これはもう私が料理の腕を振るうしかないですね!」

ウィズは自分の食事は砂糖水だが、貴方の家では実に見事な家庭料理を作る。

最近はゆんゆんも料理を手伝っているらしい。

貴方も人形ちゃんも料理という概念は理解できても実践はできない。

啓蒙と実行の間にはいまだに厚い壁が横たわっている。

 

そう言いながら貴方達はギルドに保存しておいたキャベツを持って帰ろうとした。

 

『はぁぁぁぁぁぁ!なんでぇ!なんでこんなに買取金額が安いのよ!』

向こうでは誰かが何故かキャベツではなくレタスを狩っただのと言っていた。

貴方はいわゆるスキルをどうするかで悩んでいたが、今回のカズマ少年の実践例を見て盗賊系・潜伏系のスキルを重視することを決意した。

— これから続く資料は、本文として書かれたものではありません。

Further reactions:
  5,6-Dihydrouracil <=> 3-Ureidopropionate. 5,6-Dihydrouracil + H2O <=> 3-Ureidopropionate (R02269, EC 3.5.2.2). Catalysed by dihydropyrimidinase: AHML_12200.
  (R)-5,6-Dihydrothymine <=> (R)-3-Ureidoisobutyrate. (R)-5,6-Dihydrothymine + H2O <=> (R)-3-Ureidoisobutyrate (R03055, EC 3.5.2.2). Catalysed by dihydropyrimidinase: AHML_12200.
  (Z)-3-Ureidoacrylate peracid => (Z)-3-Peroxyaminoacrylate. (Z)-3-Ureidoacrylate peracid + H2O <=> (Z)-3-Peroxyaminoacrylate + Carbamate (R09947, EC 3.5.1.110). Catalysed by ureidoacrylate peracid hydrolase: AHML_17345.
  3-Oxopropanoate => 3-Hydroxypropanoate. 3-Hydroxypropanoate + NADP+ <=> 3-Oxopropanoate + NADPH + H+ (R09289, EC 1.1.1.-). Catalysed by 3-hydroxy acid dehydrogenase / malonic semialdehyde reductase: AHML_02575.
  Uracil => UMP. UMP + Diphosphate <=> Uracil + 5-Phospho-alpha-D-ribose 1-diphosphate (R00966, EC 2.4.2.9). Catalysed by uracil phosphoribosyltransferase: upp (AHML_15195).
  UMP => Uridine. UMP + H2O <=> Uridine + Orthophosphate (R00963, EC 3.1.3.5, 3.1.3.-). Catalysed by 5'-nucleotidase: AHML_16965, AHML_10350; 5'-nucleotidase: AHML_14075; 5'/3'-nucleotidase: surE (AHML_04210); pyrimidine 5'-nucleotidase: AHML_11005; 5'-nucleotidase / UDP-sugar diphosphatase: AHML_05380.
  Uridine => UMP. ATP + Uridine <=> ADP + UMP (R00964, EC 2.7.1.48). Catalysed by uridine kinase: AHML_11760.
  Uracil <=> Pseudouridine 5'-phosphate. Uracil + D-Ribose 5-phosphate <=> Pseudouridine 5'-phosphate + H2O (R01055, EC 4.2.1.70). Catalysed by pseudouridylate synthase: AHML_18175.
  UMP => Uracil. UMP + H2O <=> Uracil + D-Ribose 5-phosphate (R12955, EC 3.2.2.10). Catalysed by pyrimidine/purine-5'-nucleotide nucleosidase: AHML_06150.
  Uridine => UMP. UTP + Uridine <=> UDP + UMP (R00967). Catalysed by uridine kinase: AHML_11760.
  Uridine => UMP. GTP + Uridine <=> GDP + UMP (R00968, EC 2.7.1.48). Catalysed by uridine kinase: AHML_11760.
  Uridine => UMP. ITP + Uridine <=> IDP + UMP (R00970). Catalysed by uridine kinase: AHML_11760.
  Uridine => Uracil. Uridine + H2O <=> Uracil + D-Ribose (R01080, EC 3.2.2.3, 3.2.2.8). Catalysed by pyrimidine-specific ribonucleoside hydrolase: rihA (AHML_08155).
  Uridine <=> Uracil. Uridine + Orthophosphate <=> Uracil + alpha-D-Ribose 1-phosphate (R01876, EC 2.4.2.2, 2.4.2.3). Catalysed by uridine phosphorylase: AHML_08145, AHML_16990; purine/pyrimidine-nucleoside phosphorylase: AHML_12345.
  Uridine => UMP. dGTP + Uridine <=> dGDP + UMP (R01880). Catalysed by uridine kinase: AHML_11760.
  Uridine => UMP. dTTP + Uridine <=> dTDP + UMP (R02097). Catalysed by uridine kinase: AHML_11760.
  Uridine => UMP. dCTP + Uridine <=> dCDP + UMP (R02327). Catalysed by uridine kinase: AHML_11760.
  Uridine => UMP. dUTP + Uridine <=> dUDP + UMP (R02332). Catalysed by uridine kinase: AHML_11760.
  dUMP => dUDP. ATP + dUMP <=> ADP + dUDP (R02098, EC 2.7.4.9). Catalysed by dTMP kinase: AHML_11655.
  dUMP => Deoxyuridine. dUMP + H2O <=> Deoxyuridine + Orthophosphate (R02102, EC 3.1.3.5, 3.1.3.89, 3.1.3.-). Catalysed by 5'-nucleotidase: AHML_16965, AHML_10350; 5'-nucleotidase: AHML_14075; 5'/3'-nucleotidase: surE; 5'-deoxynucleotidase: AHML_12865; pyrimidine 5'-nucleotidase: AHML_11005; 5'-nucleotidase / UDP-sugar diphosphatase: AHML_05380.
  Deoxyuridine => dUMP. ATP + Deoxyuridine <=> ADP + dUMP (R02099, EC 2.7.1.21). Catalysed by thymidine kinase: AHML_10010.
  Deoxyuridine <=> Uracil. Deoxyuridine + Orthophosphate <=> Uracil + 2-Deoxy-D-ribose 1-phosphate (R02484, EC 2.4.2.3, 2.4.2.4). Catalysed by uridine phosphorylase: AHML_08145, AHML_16990; thymidine phosphorylase: AHML_19415.
  dTMP => Thymidine. dTMP + H2O <=> Thymidine + Orthophosphate (R01569, EC 3.1.3.5, 3.1.3.89, 3.1.3.-). Catalysed by 5'-nucleotidase: AHML_16965, AHML_10350; 5'-nucleotidase: AHML_14075; 5'/3'-nucleotidase: surE; 5'-deoxynucleotidase: AHML_12865; pyrimidine 5'-nucleotidase: AHML_11005; 5'-nucleotidase / UDP-sugar diphosphatase: AHML_05380.
  Thymidine => dTMP. ATP + Thymidine <=> ADP + dTMP (R01567, EC 2.7.1.21). Catalysed by thymidine kinase: AHML_10010.
  dTMP => Thymine. dTMP + H2O <=> Thymine + 2-Deoxy-D-ribose 1-phosphate (R12956, EC 3.2.2.10). Catalysed by pyrimidine/purine-5'-nucleotide nucleosidase: AHML_06150.
  Thymidine <=> Thymine + 2-Deoxy-D-ribose 1-phosphate. Thymidine + Orthophosphate <=> Thymine + 2-Deoxy-D-ribose 1-phosphate (R01570, EC 2.4.2.2, 2.4.2.4). Catalysed by thymidine phosphorylase: AHML_19415; purine/pyrimidine-nucleoside phosphorylase: AHML_12345.
  dTTP => dTMP. dTTP + H2O <=> dTMP + Diphosphate (R11323, EC 3.6.1.9, 3.6.1.-). Catalysed by nucleoside triphosphate diphosphatase: AHML_04175; nucleoside triphosphate pyrophosphatase: AHML_02000.
  Ureidoacrylate => Aminoacrylate + Carbamate. Ureidoacrylate + H2O <=> Aminoacrylate + Carbamate (R09980, EC 3.5.1.110). Catalysed by ureidoacrylate peracid hydrolase: AHML_17345.
  UTP => UMP. UTP + H2O <=> UMP + Diphosphate (R00662, EC 3.6.1.9, 3.6.1.-). Catalysed by nucleoside triphosphate diphosphatase: AHML_04175; nucleoside triphosphate pyrophosphatase: AHML_02000; UTP pyrophosphatase: AHML_10340.
  UTP => dUTP. UTP + Formate <=> dUTP + CO2 + H2O (R11635, EC 1.1.98.6). Catalysed by ribonucleoside-triphosphate reductase (formate): AHML_06520.
  CTP => CMP. CTP + H2O <=> CMP + Diphosphate (R00515, EC 3.6.1.9, 3.6.1.-). Catalysed by nucleoside triphosphate diphosphatase: AHML_04175; nucleoside triphosphate pyrophosphatase: AHML_02000.
  CMP => Cytosine. CMP + H2O <=> Cytosine + D-Ribose 5-phosphate (R00510, EC 3.2.2.10). Catalysed by pyrimidine/purine-5'-nucleotide nucleosidase: AHML_06150.
  Cytosine => Uracil. Cytosine + H2O <=> Uracil + Ammonia (R00974, EC 3.5.4.1). Catalysed by cytosine/creatinine deaminase: AHML_00435.
  Cytosine <=> Cytidine. Cytidine + Orthophosphate <=> Cytosine + alpha-D-Ribose 1-phosphate (R02296, EC 2.4.2.2). Catalysed by purine/pyrimidine-nucleoside phosphorylase: AHML_12345.
  Cytidine => CMP. ATP + Cytidine <=> ADP + CMP (R00513, EC 2.7.1.48). Catalysed by uridine kinase: AHML_11760.
  CMP => Cytidine. CMP + H2O <=> Cytidine + Orthophosphate (R00511, EC 3.1.3.5, 3.1.3.-). Catalysed by 5'-nucleotidase: AHML_16965, AHML_10350; 5'-nucleotidase: AHML_14075; 5'/3'-nucleotidase: surE; pyrimidine 5'-nucleotidase: AHML_11005; 5'-nucleotidase / UDP-sugar diphosphatase: AHML_05380.
  Cytidine => CMP. UTP + Cytidine <=> UDP + CMP (R00516). Catalysed by uridine kinase: AHML_11760.
  CMP <=> CDP. ATP + CMP <=> ADP + CDP (R00512, EC 2.7.4.25). Catalysed by CMP/dCMP kinase: cmk (AHML_09940).
  dCMP => Deoxycytidine. dCMP + H2O <=> Deoxycytidine + Orthophosphate (R01664, EC 3.1.3.5, 3.1.3.89, 3.1.3.-). Catalysed by 5'-nucleotidase: AHML_16965, AHML_10350; 5'-nucleotidase: AHML_14075; 5'/3'-nucleotidase: surE; 5'-deoxynucleotidase: AHML_12865; pyrimidine 5'-nucleotidase: AHML_11005; 5'-nucleotidase / UDP-sugar diphosphatase: AHML_05380.
  dCMP <=> dCDP. ATP + dCMP <=> ADP + dCDP (R01665, EC 2.7.4.25). Catalysed by CMP/dCMP kinase: cmk.
  2'-Deoxy-5-hydroxymethylcytidine-5'-diphosphate => 2'-Deoxy-5-hydroxymethylcytidine-5'-triphosphate. 2'-Deoxy-5-hydroxymethylcytidine-5'-diphosphate + ATP <=> 2'-Deoxy-5-hydroxymethylcytidine-5'-triphosphate + ADP (R00139, EC 2.7.4.6). Catalysed by nucleoside-diphosphate kinase: ndk.
  Deoxycytidine => Deoxyuridine. Deoxycytidine + H2O <=> Deoxyuridine + Ammonia (R02485, EC 3.5.4.5). Catalysed by cytidine deaminase: AHML_10245.
  dCTP => dUTP. dCTP + H2O <=> dUTP + Ammonia (R02325, EC 3.5.4.13). Catalysed by dCTP deaminase: dcd (AHML_11755).
  Cytidine => CMP. GTP + Cytidine <=> GDP + CMP (R00517, EC 2.7.1.48). Catalysed by uridine kinase: AHML_11760.
  Cytidine => CMP. dATP + Cytidine <=> dADP + CMP (R01548). Catalysed by uridine kinase: AHML_11760.
  Cytidine => Uridine. Cytidine + H2O <=> Uridine + Ammonia (R01878, EC 3.5.4.5). Catalysed by cytidine deaminase: AHML_10245.
  Cytidine => CMP. dGTP + Cytidine <=> dGDP + CMP (R02091). Catalysed by uridine kinase: AHML_11760.
  Cytidine => Cytosine. Cytidine + H2O <=> Cytosine + D-Ribose (R02137, EC 3.2.2.8). Catalysed by pyrimidine-specific ribonucleoside hydrolase: rihA.
  Cytidine => CMP. dCTP + Cytidine <=> dCDP + CMP (R02371). Catalysed by uridine kinase: AHML_11760.
  Cytidine => CMP. dUTP + Cytidine <=> dUDP + CMP (R02372). Catalysed by uridine kinase: AHML_11760.
  CTP => dCTP. CTP + Formate <=> dCTP + CO2 + H2O (R11636, EC 1.1.98.6). Catalysed by ribonucleoside-triphosphate reductase (formate): AHML_06520.
  5-Methylcytosine => Thymine. 5-Methylcytosine + H2O <=> Thymine + Ammonia (R01411, EC 3.5.4.1). Catalysed by cytosine/creatinine deaminase: AHML_00435.
  Pseudouridine => Pseudouridine 5'-phosphate. ATP + Pseudouridine <=> ADP + Pseudouridine 5'-phosphate (R03315, EC 2.7.1.83). Catalysed by pseudouridine kinase: AHML_18180.
  2',3'-Cyclic UMP => 3'-UMP. 2',3'-Cyclic UMP + H2O <=> 3'-UMP (R03538, EC 3.1.4.16). Catalysed by 2',3'-cyclic-nucleotide 2'-phosphodiesterase / 3'-nucleotidase: AHML_02860.
  3'-UMP => Uridine. 3'-UMP + H2O <=> Uridine + Orthophosphate (R01877, EC 3.1.3.6). Catalysed by 2',3'-cyclic-nucleotide 2'-phosphodiesterase / 3'-nucleotidase: AHML_02860; 5'/3'-nucleotidase: surE.
  2',3'-Cyclic CMP => 3'-CMP. 2',3'-Cyclic CMP + H2O <=> 3'-CMP (R03929, EC 3.1.4.16). Catalysed by 2',3'-cyclic-nucleotide 2'-phosphodiesterase / 3'-nucleotidase: AHML_02860.
  3'-CMP => Cytidine. 3'-CMP + H2O <=> Cytidine + Orthophosphate (R02370, EC 3.1.3.6). Catalysed by 2',3'-cyclic-nucleotide 2'-phosphodiesterase / 3'-nucleotidase: AHML_02860; 5'/3'-nucleotidase: surE.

背後から音も気配もなく近寄って溜め攻撃を食らわせればそこからの内臓攻撃で相手は死ぬ。

スティールに関してはどうだろうか?殺してから奪ったほうが早いし確実だし相手の反撃も防げると思うのだが?

幸い、貴方の職業であるこの世界のハンターにも似たようなスキルは多い。

貴方は更に良い狩人になるだろう。